Input data:
*** Begin section ***
CoA synthesis in Aeromonas hydrophila subsp. hydrophila ATCC 7966
Subsystem of AGORA 1.03 Aeromonas hydrophila subsp. hydrophila ATCC 7966, a genome-scale metabolic model of Aeromonas hydrophila subsp. hydrophila ATCC 7966. It holds 13 reactions and 11 genes.

- ATP + pantetheine <-> ADP + H+ + Pantetheine 4-phosphate in the cytosol. ATP:Pantothenate 4-Phosphotransferase, encoded by g.26547.CDS.3231.
- ATP + H+ + Pantetheine 4-phosphate -> Dephospho-CoA + Diphosphate in the cytosol. Phosphopantetheine Adenylyltransferase (Ec 2.7.7.3), encoded by 380703.5.peg.151.
- ATP + Dephospho-CoA -> ADP + CoA + H+ in the cytosol. Dephospho Coenzyme A Kinase (EC 2.7.1.24), encoded by 380703.5.peg.3670.
- 2-Dehydropantoate <-> 3-methyl-2-oxobutanoate + formaldehyde in the cytosol. 2 dehydropantoate formaldehyde lyase 3 methyl 2 oxobutanoate forming, encoded by g.26547.CDS.462.
- 3-methyl-2-oxobutanoate + H2O + 5,10-Methylenetetrahydrofolate -> 2-Dehydropantoate + 5,6,7,8-Tetrahydrofolate in the cytosol. 3-methyl-2-oxobutanoate hydroxymethyltransferase (EC 2.1.2.11), encoded by 380703.5.peg.3365.
- 2-Dehydropantoate + H+ + NADPH <-> NADP+ + (R)-Pantoate in the cytosol. 2 dehydropantoate 2 reductase, encoded by 380703.5.peg.1077.
- beta-alanine + ATP + (R)-Pantoate -> AMP + H+ + (R)-Pantothenate + Diphosphate in the cytosol. pantothenate synthase (EC 6.3.2.1), encoded by 380703.5.peg.3366.
- ATP + (R)-Pantothenate -> D-4-Phosphopantothenate + ADP + H+ in the cytosol. Pantothenate Kinase (EC 2.7.1.33), encoded by 380703.5.peg.3821.
- D-4-Phosphopantothenate + ATP + L-cysteine -> N-((R)-4-Phosphopantothenoyl)-L-cysteine + AMP + H+ + Diphosphate in the cytosol. Phosphopantothenate-Cysteine Ligase (EC 6.3.2, 6.3.2.5), encoded by 380703.5.peg.144.
- N-((R)-4-Phosphopantothenoyl)-L-cysteine + H+ -> CO2 + Pantetheine 4-phosphate in the cytosol. Phosphopantothenoylcysteine Decarboxylase (EC 4.1.1.36), encoded by 380703.5.peg.144.
- D-4-Phosphopantothenate + CTP + L-cysteine -> N-((R)-4-Phosphopantothenoyl)-L-cysteine + CMP + H+ + Diphosphate in the cytosol. (R)-4-Phosphopantothenate:L-Cysteine Ligase Ec:6.3.2.5, encoded by g.26547.CDS.833.
- apoprotein + CoA -> acyl carrier protein + H+ + adenosine 3,5-bismonophosphate(4-) in the cytosol. acyl-carrier protein synthase (EC 2.7.8.7), no gene assigned.
- acyl carrier protein + H2O -> apoprotein + H+ + Pantetheine 4-phosphate in the cytosol. [acyl-carrier-protein] phosphodiesterase (EC 3.1.4.14), encoded by g.26547.CDS.1780.

Genes: g.26547.CDS.462, g.26547.CDS.1780, 380703.5.peg.3670, 380703.5.peg.1077, 380703.5.peg.3365, 380703.5.peg.3366, 380703.5.peg.3821, 380703.5.peg.144, 380703.5.peg.151, g.26547.CDS.3231, g.26547.CDS.833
*** End section ***
Problem description: Scan the records for the string "Aeromonas" and report each line where it occurs.

Solution below:
CoA synthesis in Aeromonas hydrophila subsp. hydrophila ATCC 7966
Subsystem of AGORA 1.03 Aeromonas hydrophila subsp. hydrophila ATCC 7966, a genome-scale metabolic model of Aeromonas hydrophila subsp. hydrophila ATCC 7966. It holds 13 reactions and 11 genes.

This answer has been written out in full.